It’s rare to hit the jackpot like Honest Tea, the Bethesda-based company started in 1998 by Seth Goldman and Barry Nalebuff. In 2011, Coca-Cola purchased the current top-selling U.S. organic bottled tea company, which generated $178 million in sales in 2015. Goldman still runs the company as an independent business unit of the beverage behemoth.
It’s probably safe to say that no other food entrepreneurs in the county are making millions. Growth is tricky; selling at farmers markets or to a few stores is often more sustainable than scaling production, given the costs to manufacture, distribute, market and get shelf space in supermarkets. Nevertheless, the following companies are examples of those that have achieved a level of success measured by their longevity, distribution or both.
The product: Fresh pastas and sauces
The founders: Henrique Cogo and former caterer Alexis Konownitzine
Year introduced: 1994, in a former Marvelous Market bakery facility
Distribution: La Pasta’s Silver Spring plant now employs 40 people and turns out a host of colorful ravioli, tortellini, gnocchi and other pastas, as well as a line of sauces, sold nationally to hundreds of retailers and restaurants. The owners are in the process of annexing more space and buying more equipment to double capacity.

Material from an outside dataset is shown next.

Column: 41598_2025_7579_MOESM5_ESM.xlsx-Adipocyte-DDX11L1
Genes (1389): A1BG ABCA1 ABCC12 ABCD2 ABHD10 ABT1 ACAD10 ACADVL ACKR1 ACKR3 ACOT7 ACOT8 ACOX2 ACSF2 ACTL7B ACTL9 ACY3 ADAMTS13 ADAMTS9 ADCK1 ADGRG4 ADGRG5 ADO ADPRHL1 ADRA1A AGAP2 AGAP6 AGAP9 AGBL1 AGER AGT AGXT AHCY AIPL1 AKAP12 AKR1B15 AKR7L AKT2 ALDH3A1 ALG10B ALG3 ALG8 ALKBH3 ALLC ALPG ALX1 ALX4 AMT ANAPC10 ANAPC15 ANGPTL8 ANK2 ANKRD1 ANKRD40CL ANKRD42 ANKRD49 ANKRD7 ANPEP ANTXR1 AOC1 AOC2 AOC3 AOX1 AP3B1 APEX2 APOBEC3B APOBEC3C APOC1 APOC3 APOL4 APOL6 AQP1 AQP6 AQP7 ARAP1 ARCN1 AREL1 ARFIP1 ARFIP2 ARHGAP24 ARHGAP27 ARHGAP31 ARHGAP9 ARHGEF10L ARMC3 ARMC9 ARMCX3 ARSJ ARX ASB2 ASB3 ASCL5 ASIC2 ASTN1 ASZ1 ATG2A ATG4C ATL1 ATP2A1 ATP5F1B ATP5MC2 ATP5MF AURKC AVPR2 AXDND1 B3GALT5 BANP BATF BCKDHA BCL6 BCL9 BECN1 BEST1 BIRC3 BLZF1 BMERB1 BOD1L2 BPI BPIFB1 BPIFB3 BRD4 BRSK1 BSND BST2 BTBD8 BTF3 C10orf105 C10orf88 C11orf58 C11orf86 C11orf87 C12orf57 C13orf46 C16orf46 C18orf63 C19orf81 C19orf84 C1QA C1QL2 C1QTNF4 C1QTNF6 C1R C1orf116 C1orf210 C1orf87 C20orf141 C2orf81 C3 C4B C5orf34 C5orf58 C6orf118 CA3 CA9 CACNA1S CACNA2D4 CACNG2 CACNG8 CALD1 CAPS2 CARD14 CARHSP1 CASKIN2 CAV1 CAV3 CBX5 CCDC167 CCDC184 CCDC188 CCDC194 CCDC30 CCDC69 CCDC7 CCK CCKBR CCN5 CCNB1 CCNT1 CCR7 CCSER2 CCT8 CD177 CD300A CD34 CD5 CD6 CD68 CD70 CD79B CD81 CDA CDC42EP5 CDH18 CDH23 CDH6 CDHR2 CDK10 CDKAL1 CDKN1A CDO1 CDX2 CEACAM1 CEACAM4 CEACAM7 CEL CENPE CEP15 CEP70 CES1 CFAP157 CFAP206 CFAP298-TCP10L CFAP300 CFAP36 CFAP43 CFAP57 CFAP69 CFAP70 CFB CFP CFTR CGB3 CGB5 CGB8 CHAC2 CHCHD1 CHCHD5 CHEK1 CHIC1 CHM CHRNB1 CHRNE CHST5 CIDEC CILK1 CIMIP2B CKLF CKLF-CMTM1 CKMT2 CLDN12 CLEC14A CLEC17A CLXN CMTM5 CMYA5 CNDP1 CNFN CNN1 CNRIP1 CNTRL COG3 COG4 COL11A1 COL13A1 COL1A2 COL22A1 COL25A1 COL6A3 COPS4 COPS7A COPS8 COX14 COX17 COX7A2 COX8A COXFA4L2 CPNE5 CPNE6 CRCP CREB3L3 CROCC CSF2 CST5 CSTF3 CT45A3 CT55 CTAGE15 CTAGE4 CTAGE6 CTAGE8 CTAGE9 CTRC CUL5 CWC25 CWC27 CWF19L1 CXCL5 CXXC4 CYB561 CYP11A1 CYP27B1 CYP2D7 CYP4F11 CYP7B1 CYTL1 DAB2IP DAD1 DARS2 DBN1 DCAF13 DCAF8 DCAKD DCDC1 DCHS1 DCLRE1C DCST1 DCST2 DDO DDX60L DEPDC1B DEPP1 DGKZ DGLUCY DHFR2 DHPS DHRS3 DHRS7B DHX15 DHX8 DIAPH2 DIMT1 DIRAS2 DIRAS3 DLD DMAC2 DMD DMRT2 DMRT3 DMRTA1 DNAJA4 DNAJB8 DNAJC14 DNAJC2 DNAJC24 DNASE2 DOK4 DPAGT1 DPM1 DPM3 DRC11 DRC12 DRC7 DSE DTX3 DUSP12 DUSP29 DYNC2H1 DYNLRB2 DYNLT5 EBNA1BP2 ECM1 EDN3 EEF1AKMT2 EEF1AKMT4 EFCAB12 EFHC2 EFNB1 EHD3 EID1 EIF1AY EIF4EBP3 ELAC2 ELF3 ELF5 ELOVL6 EMC3 EN1 ENDOG ENO4 ENY2 EPC1 EPHA1 EPHA3 ERAL1 ERBB2 ERCC6L ERLEC1 ERLN ETAA1 ETNPPL ETV2 EVX1 EXO1 EXOSC5 EXTL1 FAM111B FAM120C FAM174B FAM180B FAM237A FAM25A FAM32A FAM9A FAM9B FANCD2 FBLIM1 FCF1 FCGBP FCGRT FDXR FERMT3 FEZF2 FFAR4 FGD3 FGF17 FIRRM FLI1 FLRT3 FLT3LG FMO4 FMO5 FOLR3 FOXS1 FSTL5 FUCA2 FUT2 GABBR1 GABPB2 GABRA2 GADL1 GAGE12C GAGE12D GAGE12F GAGE12H GAGE12I GAGE13 GAL3ST4 GALR3 GAP43 GAPDHS GAS2L2 GAS2L3 GASK1A GATA4 GATB GBP2 GCNT7 GDAP1L1 GDF15 GDF2 GEM GEMIN2 GEMIN7 GET1 GFM2 GFRA4 GGT6 GGTLC2 GHRHR GIMAP7 GIPR GJB1 GJB4 GLA GLI1 GLIPR1L2 GLIS2 GLUD2 GLYATL1 GMCL2 GMFG GMPR2 GNG14 GNG8 GORAB GOT1 GP6 GPA33 GPATCH2L GPR158 GPR17 GPR21 GPR35 GPR37L1 GPR62 GPRIN2 GRB7 GRID2 GRIP2 GRM4 GSPT2 GSTA4 GSTT4 GTF2E1 GTF2H4 GTF2IRD2 GTF2IRD2B H1-5 H1-8 H2AC18 H2BC18 H3C14 H3C15 H4C14 H4C9 HAND2 HAO2 HAP1 HAPLN4 HARS2 HAS1 HAS2 HAX1 HCK HDGFL1 HDX HEATR1 HEATR6 HENMT1 HERC6 HFE HIF1AN HIF3A HLF HM13 HMGCS2 HMGN5 HNF1B HORMAD2 HOXA3 HOXB13 HOXB5 HOXB7 HOXC5 HOXD12 HOXD9 HPD HRH1 HSFX2 HSPA4 HSPB7 HSPH1 HTR1E HTR5A ICAM4 IDH3B IFI16 IFI27 IFI35 IFITM1 IFITM2 IFT52 IGSF1 IGSF21 IKBKG IL17B IL18 IL18BP IL1RAP IL1RN IL2RG IL3 IL34 IL4I1 IMMP1L IMPA1 ING4 INHBE INO80B INTS8 IRF9 IRGC ISLR ISY1-RAB43 ITGA1 ITPRIP IWS1 IZUMO1 JAKMIP1 JPH2 JPH3 KBTBD12 KCNE5 KCNIP1 KCNJ8 KCNMA1 KHDC1 KIAA0513 KIAA1143 KIAA1671 KICS2 KIF15 KIF18A KIFBP KIFC3 KIR2DL1 KIR2DS4 KISS1 KLF8 KLHDC7A KLHL33 KLK14 KLK7 KNCN KNL1 KNSTRN KRABD4 KRT13 KRT15 KRT20 KRT3 KRT34 KRT78 KRT9 KRTAP2-1 KRTAP4-5 KRTAP4-9 KRTAP5-10 KRTDAP L1CAM LAIR1 LAMA4 LAMB3 LANCL2 LAPTM5 LCE1A LCN2 LDAH LDB2 LEFTY1 LENEP LEO1 LGALS7 LGALS7B LGALS9 LGALS9C LIAS LIF LILRB2 LINGO1 LIPJ LOC122455340 LOXHD1 LRG1 LRPPRC LRRC49 LRRC4B LRRIQ1 LRRN4CL LRRTM1 LSM6 LSMEM2 LTA4H LTB LTBP1 LTF LTK LTV1 LY6G5B LY6G6C LYRM1 LZTFL1 MAGEA1 MAGEA9 MAGEA9B MAGEB17 MAGEH1 MANEAL MAP1A MAP9 MARK3 MARK4 MARS1 MATK MB MBNL2 MBTPS2 MCM8 MDH1 MDN1 MDP1 MECOM MED25 MED28 MED30 MEF2D MEIKIN MEIOSIN METAP1D METTL14 METTL15 METTL17 METTL18 MFAP4 MGA MICA MICB MICU3 MID1IP1 MID2 MLF1 MLH1 MLKL MLXIPL MMACHC MOGAT2 MORC1 MORN2 MOSPD3 MOV10 MOV10L1 MPG MPIG6B MPL MPZL3 MRE11 MRFAP1L1 MRGPRG MRPL1 MRPL16 MRPL50 MRPL58 MRPS15 MRPS25 MRRF MRS2 MT1E MTERF1 MTFMT MTIF2 MTLN MTREX MTTP MUC3A MUC4 MUCL3 MVB12A MX1 MX2 MXI1 MYBPHL MYC MYEOV MYH6 MYH7 MYL3 MYLK2 MYMX MYO15A MYO7B NAALAD2 NAGK NARS1 NAT10 NAXD NCF1 NDST1 NDUFA1 NDUFAF1 NDUFC2 NDUFS5 NECAP1 NEDD8-MDP1 NES NEU4 NEXMIF NFIX NFKBIZ NHLH1 NIBAN3 NINJ2 NIPAL2 NKAPD1 NKX2-2 NKX6-3 NLRP3 NMBR NME7 NME9 NMT1 NOL12 NOL6 NOL7 NONO NOP58 NPAS4 NPHS1 NPLOC4 NPM3 NR0B2 NR1I2 NR2F1 NRL NSA2 NSG2 NSUN3 NTF3 NTNG1 NTRK2 NTRK3 NUDC NUDT12 NUDT15 NUDT17 NUP107 NUP58 NUP88 NUPR1 OASL OLFML3 OMP OPN1LW OR6B3 OSGEP OTOP3 OTUD3 OXSM P2RX1 PABIR3 PAH PALMD PAN2 PARP12 PAX9 PBDC1 PBXIP1 PCCB PCDH11Y PCDH18 PCDH8 PCDHGB4 PCDHGB5 PCDHGC3 PCDHGC5 PCOLCE PCP4L1 PCSK2 PCSK9 PDE4DIP PDGFRA PDPN PDYN PDZK1IP1 PEBP4 PEX3 PFDN5 PFDN6 PGAP3 PHYHD1 PIF1 PIGT PIH1D2 PIK3R4 PIN4 PKD1L2 PKD2L1 PLA2G2A PLA2G2E PLA2G2F PLA2G3 PLAC1 PLCD4 PLD4 PLEKHG4 PLEKHM3 PLK1 PLPP7 PLPPR1 PLVAP PMVK PNLDC1 POLR1F POLR2J2 POLR3B POLR3C POM121 POM121C POM121L12 PON3 POTEF POTEH POTEJ POTEM PPP1R14D PPP1R15B PPP1R1C PPP1R8 PPP3R2 PRAM1 PRCC PRDM1 PRIM2 PRKAR1A PRLR PROC PROX2 PROZ PRP4K PRPSAP1 PRPSAP2 PRR20E PRSS8 PRTN3 PSD4 PSENEN PSG4 PSG8 PSG9 PSKH2 PSMB10 PSMD3 PSMD5 PSMD7 PTCH1 PTGDR PTGIR PTRH2 PTX3 PXN PYGM QARS1 QRFP QRSL1 RAB17 RAB19 RAB40AL RAB41 RAB6C RAB6D RABL2A RABL3 RAPGEF5 RAPGEF6 RARA RARS1 RASGRP4 RBBP5 RBBP9 RBFOX2 RBM18 RBM22 RBM28 RBM3 RBM34 RBM41 RBM45 RBM47 RBM6 RBMS2 RBMY1B RBMY1D RBMY1E RBMY1F RBMY1J RDM1 REC114 REC8 RECQL5 REPIN1 RERG RFC3 RFX4 RFX5 RGS5 RGS7BP RHCG RIGI RIMBP3 RIMBP3C RINT1 RIOK2 RLIG1 RNASEL RNF112 RNF113A RNF169 RNF185 RNF186 RNF39 RNF40 RNF43 RNF5 RNF7 ROBO2 RORC RPA2 RPAIN RPEL1 RPF1 RPL21 RPL23 RPL30 RPL34 RPL37 RPL37A RPL5 RPL7L1 RPL9 RPS12 RPS18 RPS3 RPS6 RPS6KC1 RPS7 RPS9 RPSA2 RRP12 RSPH9 RTBDN RTL1 RTL4 RTN2 RTN4IP1 RTTN RUNX1T1 RXFP4 S100A12 S100A14 S100A3 S100A5 SACK1A SAE1 SAMD13 SAP30BP SAXO1 SAYSD1 SCARA5 SCARB1 SCARF1 SCART1 SCFD2 SCIMP SCIN SCN4A SCN7A SCT SDHAF3 SELENBP1 SEMA6D SEPTIN1 SERBP1 SERPINA5 SERPINB5 SERPING1 SETD4 SF3B3 SFPQ SFT2D3 SGCA SGIP1 SGK1 SH2B2 SH2D7 SH3BGRL SH3TC2 SHF SHISAL1 SHOX SHOX2 SIGLEC12 SIRPB2 SIRT2 SIT1 SIX6 SKAP2 SKOR2 SLA SLC15A3 SLC16A11 SLC17A8 SLC18A1 SLC18B1 SLC1A5 SLC22A8 SLC25A31 SLC25A32 SLC25A45 SLC26A1 SLC26A2 SLC26A9 SLC27A5 SLC2A3 SLC2A5 SLC33A1 SLC35A2 SLC38A5 SLC38A9 SLC39A12 SLC50A1 SLC52A3 SLC6A7 SLC8A2 SLFN11 SLITRK2 SMPDL3B SNAP23 SNAP25 SNCG SNRPC SNRPD1 SNRPF SNURF SOST SOX14 SOX15 SOX4 SP100 SP110 SPAAR SPACA3 SPACA5 SPAG17 SPATA12 SPATA13 SPATA18 SPATA9 SPATC1L SPEF1 SPEF2 SPMIP6 SPMIP8 SPON1 SRPRB SRSF8 SSPN SSR2 ST18 STAM STAM2 STARD10 STAT5A STEAP1 STEAP1B STEAP4 STH STIL STK11IP STMND1 STPG4 STRA6 STT3A STX1B STYK1 SUPT16H SUPT20HL2 SYCE1 SYCN SYT1 SYT17 TACO1 TACR2 TAF1 TAF12 TAF1C TAF7 TAL1 TARS2 TBC1D19 TBC1D3H TBC1D3L TBC1D8B TBL1X TBX15 TCAF1 TCEAL9 TCF23 TCN2 TCP11X2 TDRD1 TEKTIP1 TENT2 TERB1 TEX13A TEX13D TEX19 TEX29 TFCP2 TFF1 TFF2 TFF3 TFR2 THAP10 THBS2 THOC3 THSD7A TIAL1 TIGD4 TIMM10B TIMM23 TK2 TLCD3B TLDC2 TLL1 TLR9 TMEM106A TMEM114 TMEM119 TMEM126A TMEM139 TMEM14A TMEM161B TMEM213 TMEM238L TMEM239 TMEM248 TMEM26 TMEM33 TMEM40 TMEM42 TMEM89 TMEM92 TMOD3 TMPRSS12 TMPRSS13 TMSB15A TMSB15B TNC TNF TNFRSF1A TNNC2 TNRC18 TNXB TOGARAM2 TOMM40L TOR1A TP53AIP1 TP53RK TPD52L1 TPRX2 TPX2 TRAIP TRAM1L1 TREH TREM2 TRIB3 TRIM15 TRIM17 TRIM27 TRIM29 TRIM58 TRIM6 TRIM6-TRIM34 TRIM61 TRIP11 TRMT10A TRMT2B TRMT6 TRPA1 TRPC3 TRPC5 TRPM1 TRPM7 TSLIG2 TSPAN12 TSPAN19 TSPOAP1 TSPYL5 TTC8 TUBA1A TUBA3C TUBGCP3 TUFT1 TVP23A TXNL4B TYROBP TYSND1 U2AF1L4 UBASH3A UBE4A UBLCP1 UBN2 UBOX5 UBR1 UBR2 UBXN4 UBXN8 UGGT2 UPK1A UPK3BL1 UPK3BL2 UPRT UQCC1 UQCC6 USE1 USP51 UTY VAV1 VCAN VCF2 VDAC1 VGLL4 VIL1 VILL VMP1 VPS45 VPS50 VSIG10L2 VSX1 VTA1 VWA5B1 WDPCP WDR19 WDR46 WDR5 WFDC1 WFIKKN2 WNT5A XAGE3 XIAP XKRX XPNPEP2 XPOT XTBD1 YPEL4 ZBED3 ZBTB33 ZBTB40 ZBTB8B ZC3H6 ZC3H7B ZC3HAV1 ZDHHC1 ZDHHC19 ZFP57 ZFYVE16 ZIC1 ZIM2 ZMYM3 ZNF112 ZNF132 ZNF134 ZNF136 ZNF138 ZNF14 ZNF155 ZNF175 ZNF182 ZNF184 ZNF189 ZNF221 ZNF223 ZNF230 ZNF233 ZNF234 ZNF253 ZNF268 ZNF280C ZNF283 ZNF300 ZNF302 ZNF304 ZNF311 ZNF317 ZNF331 ZNF343 ZNF345 ZNF346 ZNF350 ZNF385D ZNF43 ZNF439 ZNF45 ZNF454 ZNF486 ZNF573 ZNF578 ZNF582 ZNF613 ZNF630 ZNF649 ZNF665 ZNF671 ZNF677 ZNF681 ZNF724 ZNF729 ZNF730 ZNF737 ZNF738 ZNF763 ZNF790 ZNF804A ZNF81 ZNF836 ZNF875 ZNF880 ZNF92 ZNF99 ZNG1B ZNG1E ZNG1F ZP1 ZRANB2 ZSCAN12 ZSCAN16 ZSCAN22 ZSCAN23 ZSWIM3 ZWINT

Column: 41598_2025_7579_MOESM5_ESM.xlsx-Lung-DDX11L1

Secret to success: “We try to sell the healthiest product we can make,” Konownitzine says. When buyers are choosing among products, “sometimes we just have the best recipe,” he says. “And sometimes we get lucky.”
Moorenko’s Ice Cream
The product: Small batch ultrapremium ice cream (more than 17 percent milkfat)
The founder: Former Jazzercise teacher Susan Soorenko
Year introduced: 2002, as a scoop shop in McLean, Virginia. Soorenko opened a second shop in Silver Spring in 2005, and then the Silver Spring plant in 2009.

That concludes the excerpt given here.